The three-cornered alfalfa treehopper's preferred hosts include grasses, legumes, and its namesake alfalfa. These plants are often found on the edges of vineyards in riparian areas, which may explain the spread of the disease in some vineyards. Sudarshana and Zalom are currently investigating closely related insect species to identify additional vectors.

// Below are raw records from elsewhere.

AGORA2 Staphylococcus aureus subsp aureus WW2703 97: Folate metabolism
Organism: Staphylococcus aureus subsp aureus WW2703 97
24 reactions and 18 genes.

- chorismate + L-glutamine -> 4-amino-4-deoxychorismate + L-glutamate in the cytosol. 4-amino-4-deoxychorismate synthase (EC 2.6.1.85), encoded by 585161.3.915_21.peg or 585161.3.916_22.peg.
- 4-amino-4-deoxychorismate -> 4-Aminobenzoate + H+ + Pyruvate in the cytosol. 4-aminobenzoate synthase (EC 4.1.3.38), encoded by 585161.3.917.peg.
- 2-Amino-4-hydroxy-6-hydroxymethyl-7,8-dihydropteridine + 4-Aminobenzoate -> Dihydropteroate + H2O in the cytosol. dihydropteroate synthase (EC 2.5.1.15), encoded by SAYG_RS08445.
- ATP + Dihydropteroate + L-glutamate -> ADP + 7,8-Dihydrofolate + H+ + phosphate in the cytosol. dihydrofolate synthase (EC 6.3.2.12), encoded by 585161.3.1379_11_19.peg.
- 7,8-Dihydrofolate + NADP+ <-> Folate + NADPH in the cytosol. dihydrofolate reductase (EC 1.5.1.3), encoded by SAYG_RS12715.
- 7,8-Dihydrofolate + H+ + NADPH <-> NADP+ + 5,6,7,8-Tetrahydrofolate in the cytosol. Dihydrofolate Reductase (EC 1.5.1.3), encoded by 585161.3.1646_12.peg.
- ATP + L-glutamate + 5,6,7,8-Tetrahydrofolate -> ADP + H+ + phosphate + Tetrahydrofolyl-[Glu](2) in the cytosol. TetrahydrofolateL-glutamate gamma-ligase (ADP-forming) (EC 6.3.2.17), encoded by 585161.3.1379_11_19.peg.
- ATP + Formate + 5,6,7,8-Tetrahydrofolate -> 10-Formyltetrahydrofolate + ADP + phosphate in the cytosol. Formate-Tetrahydrofolate Ligase (EC 6.3.2.17), encoded by SAYG_RS14145.
- 10-Formyltetrahydrofolate + ATP + 4 L-glutamate -> 10-formyltetrahydrofolate-[Glu](5) + ADP + 3 H2O + H+ + phosphate in the cytosol. Folylpolyglutamate Synthetase (10Fthf) (EC 6.3.2.17), encoded by SAYG_RS13815 and SAYG_RS13815.
- H2O + 5,10-Methenyltetrahydrofolate <-> 10-Formyltetrahydrofolate + H+ in the cytosol. Methenyltetrahydrofolate Cyclohydrolase (EC 3.5.4.9), encoded by SAYG_RS14145 or (SAYG_RS10910 and SAYG_RS10910).
- 2-Amino-4-hydroxy-6-hydroxymethyl-7,8-dihydropteridine diphosphate + 4-Aminobenzoate -> Dihydropteroate + Diphosphate in the cytosol. dihydropteroate synthase (EC 2.5.1.15), encoded by 585161.3.374.peg.
- 7,8-dihydroneopterin 3-triphosphate(4-) + 3 H2O -> Dihydroneopterin + 2 H+ + 3 phosphate in the cytosol. alkaline phosphatase (Dihydroneopterin) (EC 3.1.3.1), encoded by SAYG_RS18595.
- Dihydroneopterin -> 2-Amino-4-hydroxy-6-hydroxymethyl-7,8-dihydropteridine + glycolaldehyde in the cytosol. dihydroneopterin aldolase (EC 4.1.2.25), encoded by 585161.3.375_7.peg.
- 2-Amino-4-hydroxy-6-hydroxymethyl-7,8-dihydropteridine + ATP -> 2-Amino-4-hydroxy-6-hydroxymethyl-7,8-dihydropteridine diphosphate + AMP + H+ in the cytosol. 2-amino-4-hydroxy-6-hydroxymethyldihydropteridine diphosphokinase (EC 2.7.6.3), encoded by 585161.3.376.peg.
- meso-2,6-Diaminoheptanedioate + H2O + NADP+ <-> H+ + L-2-Amino-6-oxopimelate + NADPH + Ammonium in the cytosol. Meso-diaminopimelate D-dehydrogenase (EC 1.4.1.16), encoded by 585161.3.1621.peg.
- 7,8-dihydroneopterin 3-triphosphate(4-) + H2O -> Dihydroneopterin monophosphate + H+ + Diphosphate in the cytosol. Dihydroneopterin triphosphate pyrophosphatase (EC 3.6.1.-), no gene assigned.
- Dihydroneopterin monophosphate + H2O -> Dihydroneopterin + phosphate in the cytosol. Dihydroneopterin monophosphate dephosphorylase (EC 3.6.1.-), no gene assigned.
- 5-formyltetrahydrofolate(2-) + ATP -> ADP + 5,10-Methenyltetrahydrofolate + phosphate in the cytosol. 5-Formethyltetrahydrofolate Cyclo-Ligase (EC 6.3.3.2), encoded by SAYG_RS13305.
- 5,10-Methylenetetrahydrofolate + NADP+ <-> 5,10-Methenyltetrahydrofolate + NADPH in the cytosol. Methylenetetrahydrofolate Dehydrogenase (NADP) (EC 1.5.1.5), encoded by SAYG_RS10910 and SAYG_RS10910.
- 5-Methyltetrahydrofolate + NADP+ <-> 2 H+ + 5,10-Methylenetetrahydrofolate + NADPH in the cytosol. methylenetetrahydrofolate reductase NADPH2 (EC 1.5.1.20), encoded by SAYG_RS07725.
- GTP + H2O -> Formamidopyrimidine nucleoside triphosphate in the cytosol. GTP 7, 8-8, 9-Dihydrolase (EC 3.5.4.16), encoded by SAYG_RS08725.
- Formamidopyrimidine nucleoside triphosphate + H2O -> 2,5-Diaminopyrimidine nucleoside triphosphate + Formate + H+ in the cytosol. Formamidopyrimidine Nucleoside Triphosphate 7, 8-8, 9-Dihydrolase (EC 3.5.4.16), encoded by SAYG_RS08725.
- 2,5-Diaminopyrimidine nucleoside triphosphate -> 2,5-Diamino-6-(5-triphosphoryl-3,4-trihydroxy-2-oxopentyl)- amino-4-oxopyrimidine in the cytosol. GTP 7, 8-8, 9-Dihydrolase (EC 3.5.4.16), encoded by SAYG_RS08725.
- 7,8-dihydroneopterin 3-triphosphate(4-) + H2O -> 2,5-Diamino-6-(5-triphosphoryl-3,4-trihydroxy-2-oxopentyl)- amino-4-oxopyrimidine in the cytosol. 2-Amino-4-Hydroxy-6- (Erythro-1, 2, 3-Trihydroxypropyl) Dihydropteridine Triphosphate 7, 8-8, 9-Dihydrolase (EC 3.5.4.16), encoded by SAYG_RS08725.
Reaction sequence 10
Step 1: 5-Phospho-alpha-D-ribose 1-diphosphate <=> 1-(5-Phospho-D-ribosyl)-ATP. 1-(5-Phospho-D-ribosyl)-ATP + Diphosphate <=> ATP + 5-Phospho-alpha-D-ribose 1-diphosphate (R01071, EC 2.4.2.17). Catalysed by ATP phosphoribosyltransferase: hisG (MU439_06085).
Step 2: 1-(5-Phospho-D-ribosyl)-ATP <=> Phosphoribosyl-AMP. 1-(5-Phospho-D-ribosyl)-ATP + H2O <=> Phosphoribosyl-AMP + Diphosphate (R04035, EC 3.6.1.31). Catalysed by phosphoribosyl-ATP pyrophosphohydrolase: hisE (MU439_04120).
Step 3: Phosphoribosyl-AMP <=> 5-(5-Phospho-D-ribosylaminoformimino)-1-(5-phosphoribosyl)-imidazole-4-carboxamide. Phosphoribosyl-AMP + H2O <=> 5-(5-Phospho-D-ribosylaminoformimino)-1-(5-phosphoribosyl)-imidazole-4-carboxamide (R04037, EC 3.5.4.19). Catalysed by phosphoribosyl-AMP cyclohydrolase: hisI (MU439_02220).
Step 4: 5-(5-Phospho-D-ribosylaminoformimino)-1-(5-phosphoribosyl)-imidazole-4-carboxamide <=> N-(5'-Phospho-D-1'-ribulosylformimino)-5-amino-1-(5''-phospho-D-ribosyl)-4-imidazolecarboxamide (R04640, EC 5.3.1.16). Catalysed by phosphoribosylformimino-5-aminoimidazole carboxamide ribotide isomerase: hisA (MU439_06090).
Step 5: N-(5'-Phospho-D-1'-ribulosylformimino)-5-amino-1-(5''-phospho-D-ribosyl)-4-imidazolecarboxamide <=> D-erythro-1-(Imidazol-4-yl)glycerol 3-phosphate. N-(5'-Phospho-D-1'-ribulosylformimino)-5-amino-1-(5''-phospho-D-ribosyl)-4-imidazolecarboxamide + L-Glutamine <=> D-erythro-1-(Imidazol-4-yl)glycerol 3-phosphate + 1-(5'-Phosphoribosyl)-5-amino-4-imidazolecarboxamide + L-Glutamate (R04558, EC 4.3.2.10). Catalysed by imidazole glycerol-phosphate synthase subunit HisF: hisF (MU439_02115); imidazole glycerol-phosphate synthase subunit HisH: hisH (MU439_05795).
Step 6: D-erythro-1-(Imidazol-4-yl)glycerol 3-phosphate <=> 3-(Imidazol-4-yl)-2-oxopropyl phosphate. D-erythro-1-(Imidazol-4-yl)glycerol 3-phosphate <=> 3-(Imidazol-4-yl)-2-oxopropyl phosphate + H2O (R03457, EC 4.2.1.19). Catalysed by imidazoleglycerol-phosphate dehydratase: hisB (MU439_06095).
Step 7: 3-(Imidazol-4-yl)-2-oxopropyl phosphate <=> L-Histidinol phosphate. L-Histidinol phosphate + 2-Oxoglutarate <=> 3-(Imidazol-4-yl)-2-oxopropyl phosphate + L-Glutamate (R03243, EC 2.6.1.9). Catalysed by histidinol-phosphate aminotransferase: MU439_06120, hisC (MU439_06930).
Step 8: L-Histidinol phosphate <=> L-Histidinol. Reaction R03013. No gene of this genome is placed on this step.
Step 9: L-Histidinol <=> L-Histidinal. L-Histidinol + NAD+ <=> L-Histidinal + NADH + H+ (R03012, EC 1.1.1.23). Catalysed by histidinol dehydrogenase: hisD (MU439_00445).
Step 10: L-Histidinal <=> L-Histidine. L-Histidinal + H2O + NAD+ <=> L-Histidine + NADH + H+ (R01163, EC 1.1.1.23). Catalysed by histidinol dehydrogenase: hisD.

Reaction sequence 11
Step 1: L-Glutamate <=> L-Glutamyl-tRNA(Glu). tRNA(Glu) + L-Glutamate + ATP <=> L-Glutamyl-tRNA(Glu) + Diphosphate + AMP (R05578, EC 6.1.1.17). Catalysed by glutamyl-tRNA synthetase: MU439_03010.
Step 2: L-Glutamyl-tRNA(Glu) <=> (S)-4-Amino-5-oxopentanoate. L-Glutamyl-tRNA(Glu) + NADPH + H+ <=> (S)-4-Amino-5-oxopentanoate + tRNA(Glu) + NADP+ (R04109, EC 1.2.1.70). Catalysed by glutamyl-tRNA reductase: hemA (MU439_05265).
Step 3: (S)-4-Amino-5-oxopentanoate <=> 5-Aminolevulinate. 5-Aminolevulinate <=> (S)-4-Amino-5-oxopentanoate (R02272, EC 5.4.3.8). Catalysed by glutamate-1-semialdehyde 2,1-aminomutase: hemL (MU439_01375).
Step 4: 5-Aminolevulinate <=> Porphobilinogen. 2 5-Aminolevulinate <=> Porphobilinogen + 2 H2O (R00036, EC 4.2.1.24). Catalysed by porphobilinogen synthase: hemB (MU439_06000).
Step 5: Porphobilinogen <=> Hydroxymethylbilane. 4 Porphobilinogen + H2O <=> Hydroxymethylbilane + 4 Ammonia (R00084, EC 2.5.1.61). Catalysed by hydroxymethylbilane synthase: hemC (MU439_01370).
Step 6: Hydroxymethylbilane <=> Uroporphyrinogen III. Hydroxymethylbilane <=> Uroporphyrinogen III + H2O (R03165, EC 4.2.1.75). Catalysed by uroporphyrinogen-III synthase: MU439_05260.
Step 7: Uroporphyrinogen III <=> Coproporphyrinogen III. Reaction R03197. No gene of this genome is placed on this step.
Step 8: Coproporphyrinogen III <=> Protoporphyrinogen IX. Reaction R03220 or R06895. No gene of this genome is placed on this step.
Step 9: Protoporphyrinogen IX <=> Protoporphyrin. Protoporphyrinogen IX + 3 Quinone <=> Protoporphyrin + 3 Hydroquinone (R09489, EC 1.3.5.3). Catalysed by menaquinone-dependent protoporphyrinogen oxidase: MU439_04430.
Step 10: Protoporphyrin <=> Heme. Reaction R00310. No gene of this genome is placed on this step.

Reaction sequence 12
Step 1: L-Glutamyl-tRNA(Glu) <=> (S)-4-Amino-5-oxopentanoate. Reaction R04109 (hemA), as in step 2 of reaction sequence 11.
Step 2: (S)-4-Amino-5-oxopentanoate <=> 5-Aminolevulinate. Reaction R02272 (hemL), as in step 3 of reaction sequence 11.
Step 3: 5-Aminolevulinate <=> Porphobilinogen. Reaction R00036 (hemB), as in step 4 of reaction sequence 11.
Step 4: Porphobilinogen <=> Hydroxymethylbilane. Reaction R00084 (hemC), as in step 5 of reaction sequence 11.
Step 5: Hydroxymethylbilane <=> Uroporphyrinogen III. Reaction R03165 (MU439_05260), as in step 6 of reaction sequence 11.
Step 6: Uroporphyrinogen III <=> Precorrin 2. 2 S-Adenosyl-L-methionine + Uroporphyrinogen III <=> 2 S-Adenosyl-L-homocysteine + Precorrin 2 (R03194, EC 2.1.1.107). Catalysed by uroporphyrin-III C-methyltransferase: cobA (MU439_01365).
Step 7: Precorrin 2 <=> Sirohydrochlorin. Precorrin 2 + NAD+ <=> Sirohydrochlorin + NADH + H+ (R03947, EC 1.3.1.76). Catalysed by precorrin-2 dehydrogenase: MU439_05270.
Step 8: Sirohydrochlorin <=> Siroheme. Reaction R02864. No gene of this genome is placed on this step.
One subsystem of Vibrio_vulnificus_YJ016_SEED_model (yw595/SEED), a genome-scale metabolic model of Vibrio vulnificus YJ016: 5 reactions and 4 genes.

1. 4-amino-5-hydroxymethyl-2-methylpyrimidine synthetase
   H2O + AIR ⇌ 0.5 O2 + Phosphate + 2 H+ + Glycolaldehyde + Toxopyrimidine  (cytosol)
   Genes: peg.3273

2. ATP:4-amino-5-hydroxymethyl-2-methylpyrimidine 5-phosphotransferase, EC 2.7.1.49
   ATP + Toxopyrimidine ⇌ ADP + 4-Amino-5-phosphomethyl-2-methylpyrimidine  (cytosol)
   Genes: peg.3595

3. ATP:4-amino-2-methyl-5-phosphomethylpyrimidine phosphotransferase, EC 2.7.4.7
   ATP + 4-Amino-5-phosphomethyl-2-methylpyrimidine ⇌ ADP + 4-Amino-2-methyl-5-diphosphomethylpyrimidine  (cytosol)
   Genes: peg.3595

4. 2-Methyl-4-amino-5-hydroxymethylpyrimidine-diphosphate:4-methyl-5-, EC 2.5.1.3
   H+ + 4-Methyl-5--2-phosphoethyl-thiazole + 4-Amino-2-methyl-5-diphosphomethylpyrimidine ⇌ PPi + Thiamine phosphate  (cytosol)
   Genes: peg.3272

5. ATP:thiamin-phosphate phosphotransferase, EC 2.7.4.16
   ATP + Thiamine phosphate ⇌ ADP + TPP  (cytosol)
   Genes: peg.5044

Genes: peg.3273, peg.3595, peg.5044, peg.3272

Subsystem: Thiamin biosynthesis
Fructose and mannose metabolism in Nitrosococcus oceani ATCC 19707
Subsystem of Nitrosococcus oceani ATCC 19707 (ModelSEED/ProjectNotebooks), a genome-scale metabolic model of Nitrosococcus oceani ATCC 19707. It holds 4 reactions and 4 genes.
The model file names no subsystems; reactions are grouped by the subsystem or pathway that their identifiers have in BiGG, VMH, KEGG or MetaCyc.

1. D-Fructose 1-phosphate D-glyceraldehyde-3-phosphate-lyase, EC 4.1.2.13
   D-fructose-1-phosphate ⇌ D-Glyceraldehyde + Glycerone-phosphate  (cytosol)
   Genes: peg_1315

2. GDP-L-fucose:NADP+ 4-oxidoreductase (3,5-epimerizing), EC 1.1.1.271
   GDP-L-fucose + NADP ⇌ GDP-4-dehydro-D-rhamnose + H+ + NADPH  (cytosol)
   Genes: peg_611

3. D-Mannose 6-phosphate 1,6-phosphomutase, EC 5.4.2.8
   D-mannose-6-phosphate ⇌ D-Mannose1-phosphate  (cytosol)
   Genes: peg_1912

4. GDP:D-mannose-1-phosphate guanylyltransferase, EC 2.7.7.22
   D-Mannose1-phosphate + GDP ⇌ H+ + Phosphate + GDP-mannose  (cytosol)
   Genes: peg_2014
536. (No3)
   0.0095785 prot_O95573 [extracellular] + pmet_HMR_3002 [endoplasmic reticulum] -> (11Z,14Z)-eicosadienoyl-CoA [endoplasmic reticulum] + AMP [endoplasmic reticulum] + PPi [endoplasmic reticulum]
   Genes: ACSL3

537. (No4)
   0.0095785 prot_P33121 [extracellular] + pmet_HMR_3002 [endoplasmic reticulum] -> (11Z,14Z)-eicosadienoyl-CoA [endoplasmic reticulum] + AMP [endoplasmic reticulum] + PPi [endoplasmic reticulum]
   Genes: ACSL1

538. (arm)
   (13Z,16Z)-docosadienoic acid + ATP + CoA -> pmet_HMR_3003  (endoplasmic reticulum)
   Genes: ACSL4 or ACSBG1 or ACSL3 or ACSL1

539. (No1)
   0.0095785 prot_O60488 [extracellular] + pmet_HMR_3003 [endoplasmic reticulum] -> (13Z,16Z)-docosadienoyl-CoA [endoplasmic reticulum] + AMP [endoplasmic reticulum] + PPi [endoplasmic reticulum]
   Genes: ACSL4

540. (reversible) (arm)
   (13Z,16Z)-docosadienoyl-CoA + AMP + PPi -> pmet_HMR_3003_REV  (endoplasmic reticulum)
   Genes: ACSL4 or ACSBG1 or ACSL3 or ACSL1

541. (reversible) (No1)
   0.00023148 prot_O60488 [extracellular] + pmet_HMR_3003_REV [endoplasmic reticulum] -> (13Z,16Z)-docosadienoic acid [endoplasmic reticulum] + ATP [endoplasmic reticulum] + CoA [endoplasmic reticulum]
   Genes: ACSL4

542. (reversible) (No2)
   0.00023148 prot_Q96GR2 [extracellular] + pmet_HMR_3003_REV [endoplasmic reticulum] -> (13Z,16Z)-docosadienoic acid [endoplasmic reticulum] + ATP [endoplasmic reticulum] + CoA [endoplasmic reticulum]
   Genes: ACSBG1

543. (reversible) (No3)
   0.00023148 prot_O95573 [extracellular] + pmet_HMR_3003_REV [endoplasmic reticulum] -> (13Z,16Z)-docosadienoic acid [endoplasmic reticulum] + ATP [endoplasmic reticulum] + CoA [endoplasmic reticulum]
   Genes: ACSL3

544. (reversible) (No4)
   0.00023148 prot_P33121 [extracellular] + pmet_HMR_3003_REV [endoplasmic reticulum] -> (13Z,16Z)-docosadienoic acid [endoplasmic reticulum] + ATP [endoplasmic reticulum] + CoA [endoplasmic reticulum]
   Genes: ACSL1

545. (No2)
   0.0095785 prot_Q96GR2 [extracellular] + pmet_HMR_3003 [endoplasmic reticulum] -> (13Z,16Z)-docosadienoyl-CoA [endoplasmic reticulum] + AMP [endoplasmic reticulum] + PPi [endoplasmic reticulum]
   Genes: ACSBG1

546. (No3)
   0.0095785 prot_O95573 [extracellular] + pmet_HMR_3003 [endoplasmic reticulum] -> (13Z,16Z)-docosadienoyl-CoA [endoplasmic reticulum] + AMP [endoplasmic reticulum] + PPi [endoplasmic reticulum]
   Genes: ACSL3

547. (No4)
   0.0095785 prot_P33121 [extracellular] + pmet_HMR_3003 [endoplasmic reticulum] -> (13Z,16Z)-docosadienoyl-CoA [endoplasmic reticulum] + AMP [endoplasmic reticulum] + PPi [endoplasmic reticulum]
   Genes: ACSL1

Subsystem: Fatty acid activation (endoplasmic reticular)
[Reaction sequence 1]
Step 1: Cob(II)yrinate a,c diamide => Adenosyl cobyrinate a,c diamide. 2 ATP + 2 Cob(II)yrinate a,c diamide + [Reduced NADPH---hemoprotein reductase] <=> 2 Triphosphate + 2 Adenosyl cobyrinate a,c diamide + [Oxidized NADPH---hemoprotein reductase] (R12184, EC 2.5.1.17). Catalysed by cob(I)alamin adenosyltransferase: FQV43_02550; cob(I)alamin adenosyltransferase: cobO (FQV43_06285).
Step 2: Adenosyl cobyrinate a,c diamide => Adenosyl cobyrinate hexaamide. Adenosyl cobyrinate a,c diamide + 4 L-Glutamine + 4 ATP + 4 H2O <=> Adenosyl cobyrinate hexaamide + 4 L-Glutamate + 4 Orthophosphate + 4 ADP (R05225, EC 6.3.5.10). Catalysed by adenosylcobyric acid synthase: FQV43_06320.
Step 3: Adenosyl cobyrinate hexaamide => Adenosyl cobinamide. ATP + Adenosyl cobyrinate hexaamide + (R)-1-Aminopropan-2-ol <=> ADP + Orthophosphate + Adenosyl cobinamide (R07302, EC 6.3.1.10). Catalysed by adenosylcobinamide-phosphate synthase: cobD (FQV43_07305).
Step 4: Adenosyl cobinamide => Adenosyl cobinamide phosphate. Adenosyl cobinamide + ATP <=> Adenosyl cobinamide phosphate + ADP (R05221, EC 2.7.1.156). Catalysed by adenosylcobinamide kinase / adenosylcobinamide-phosphate guanylyltransferase: FQV43_07080. Alternatively: Adenosyl cobinamide + GTP <=> Adenosyl cobinamide phosphate + GDP (R06558, EC 2.7.1.156). Catalysed by adenosylcobinamide kinase / adenosylcobinamide-phosphate guanylyltransferase: FQV43_07080.
Alternative to steps 3-4: Adenosyl cobyrinate hexaamide => Adenosyl cobinamide phosphate. Adenosyl cobyrinate hexaamide + D-1-Aminopropan-2-ol O-phosphate + ATP <=> Adenosyl cobinamide phosphate + ADP + Orthophosphate (R06529, EC 6.3.1.10). Catalysed by adenosylcobinamide-phosphate synthase: cobD.
Step 5: Adenosyl cobinamide phosphate => Adenosine-GDP-cobinamide. Adenosyl cobinamide phosphate + GTP <=> Adenosine-GDP-cobinamide + Diphosphate (R05222, EC 2.7.7.62). Catalysed by adenosylcobinamide kinase / adenosylcobinamide-phosphate guanylyltransferase: FQV43_07080.
Step 6: New starting compound: Dimethylbenzimidazole => N1-(5-Phospho-alpha-D-ribosyl)-5,6-dimethylbenzimidazole. Nicotinate D-ribonucleotide + Dimethylbenzimidazole <=> Nicotinate + N1-(5-Phospho-alpha-D-ribosyl)-5,6-dimethylbenzimidazole + H+ (R04148, EC 2.4.2.21). Catalysed by nicotinate-nucleotide--dimethylbenzimidazole phosphoribosyltransferase: cobT (FQV43_07085).
Step 7: N1-(5-Phospho-alpha-D-ribosyl)-5,6-dimethylbenzimidazole => alpha-Ribazole. N1-(5-Phospho-alpha-D-ribosyl)-5,6-dimethylbenzimidazole + H2O <=> alpha-Ribazole + Orthophosphate (R04594, EC 3.1.3.73). Catalysed by ribonuclease H / adenosylcobalamin/alpha-ribazole phosphatase: FQV43_07270.
Step 8: Adenosine-GDP-cobinamide + alpha-Ribazole => Cobamide coenzyme. Cobamide coenzyme + GMP <=> Adenosine-GDP-cobinamide + alpha-Ribazole (R05223, EC 2.7.8.26). Catalysed by adenosylcobinamide-GDP ribazoletransferase: FQV43_07090.

[Reaction sequence 2]
Step 1: L-Glutamyl-tRNA(Glu) => (S)-4-Amino-5-oxopentanoate. L-Glutamyl-tRNA(Glu) + NADPH + H+ <=> (S)-4-Amino-5-oxopentanoate + tRNA(Glu) + NADP+ (R04109, EC 1.2.1.70). Catalysed by glutamyl-tRNA reductase: FQV43_08930.
Step 2: (S)-4-Amino-5-oxopentanoate => 5-Aminolevulinate. 5-Aminolevulinate <=> (S)-4-Amino-5-oxopentanoate (R02272, EC 5.4.3.8). Catalysed by glutamate-1-semialdehyde 2,1-aminomutase: hemL (FQV43_08850).
Step 3: 5-Aminolevulinate => Porphobilinogen. 2 5-Aminolevulinate <=> Porphobilinogen + 2 H2O (R00036, EC 4.2.1.24). Catalysed by porphobilinogen synthase: hemB (FQV43_08915).
Step 4: Porphobilinogen => Hydroxymethylbilane. 4 Porphobilinogen + H2O <=> Hydroxymethylbilane + 4 Ammonia (R00084, EC 2.5.1.61). Catalysed by hydroxymethylbilane synthase: hemC (FQV43_08925).
Step 5: Hydroxymethylbilane => Uroporphyrinogen III. Hydroxymethylbilane <=> Uroporphyrinogen III + H2O (R03165, EC 4.2.1.75). Catalysed by uroporphyrinogen III methyltransferase / synthase: FQV43_08920.
Step 6: Uroporphyrinogen III => Coproporphyrinogen III. Uroporphyrinogen III <=> Coproporphyrinogen III + 4 CO2 (R03197, EC 4.1.1.37). Catalysed by uroporphyrinogen decarboxylase: hemE (FQV43_08895).
Step 7: Coproporphyrinogen III => Coproporphyrin III. Coproporphyrinogen III + 3 Oxygen <=> Coproporphyrin III + 3 Hydrogen peroxide (R04178, EC 1.3.3.15). Catalysed by protoporphyrinogen/coproporphyrinogen III oxidase: FQV43_08890.
Step 8: Coproporphyrin III => Fe-coproporphyrin III. Fe-coproporphyrin III + 2 H+ <=> Coproporphyrin III + Fe2+ (R11329, EC 4.99.1.9). Catalysed by protoporphyrin/coproporphyrin ferrochelatase: FQV43_05240.
Step 9: Fe-coproporphyrin III => Heme. Fe-coproporphyrin III + 2 Hydrogen peroxide <=> Heme + 2 CO2 + 4 H2O (R11522, EC 1.3.98.5). Catalysed by hydrogen peroxide-dependent heme synthase: FQV43_05805.
bin_176 (David-Lee86/min-com-choc): CDP-diacylglycerol biosynthesis II
Organism: an organism or community that the file does not name
4 reactions and 8 genes.

- glycerone phosphate + NAD(P)H + H+ → sn-glycerol 3-phosphate + NAD(P)+ in the cytosol. sn-Glycerol-3-phosphate:NAD+ 2-oxidoreductase, encoded by (bin_176_contig14_20078_20419_+) or (bin_176_contig14_20433_20858_+) or (bin_176_contig14_19861_20061_+).
- an acyl-[acyl-carrier protein] + sn-glycerol 3-phosphate → a 2-lysophosphatidate + a soluble [acyl-carrier protein] in the cytosol. Glycerol-3-phosphate O-acyltransferase, encoded by (bin_176_contig4_101950_102390_-) or (bin_176_contig1_43681_44298_-) or (bin_176_contig4_102390_102980_-).
- an acyl-[acyl-carrier protein] + a 2-lysophosphatidate → a phosphatidate + a soluble [acyl-carrier protein] in the cytosol. 1-acylglycerol-3-phosphate O-acyltransferase, encoded by bin_176_contig6_77027_77287_+.
- CTP + a phosphatidate + H+ → a CDP-diacylglycerol + diphosphate in the cytosol. CDP diglyceride pyrophosphorylase, encoded by bin_176_contig6_132769_133566_-.
A KEGG organism pathway
Organism: Flavobacterium psychrophilum v4-33 (Prokaryotes > Bacteria > Bacteroidota > Flavobacterium)

[Reactions]
  ADP-glucose => Amylose. ADP-glucose + Amylose <=> ADP + Amylose (R02421, EC 2.4.1.21). Catalysed by starch synthase: IA06_00490.
  UDP-glucose => Amylose. UDP-glucose + Amylose <=> UDP + Amylose (R00292, EC 2.4.1.11). Catalysed by glycogen synthase: IA06_05940.
  D-Glucose 1-phosphate <=> D-Glucose 6-phosphate (R08639, EC 5.4.2.2). Catalysed by phosphoglucomutase: IA06_05355.
  D-Glucose 6-phosphate <=> D-Fructose 6-phosphate (R00771, EC 5.3.1.9). Catalysed by glucose-6-phosphate isomerase: pgi (IA06_00660).

The pathway described above: Starch and sucrose metabolism - Flavobacterium psychrophilum v4-33
KEGG pathway fpk00500
Class: Metabolism > Carbohydrate metabolism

GRBaV is transmittable by grafting, but there is no evidence that it can be transmitted by mechanical means such as pruning shears or other gardening tools.

===Management===
Currently, the only advised method of control is replacing infected vines with new, virus-free grapevines, which results in years of lost production until the new vines mature. Economic analyses suggest replacing individual symptomatic vines if red blotch is present in less than 30% of a vineyard, and replacing the entire vineyard if red blotch is present in more than 30%. The use of pesticides to control the three-cornered alfalfa treehopper is not currently recommended.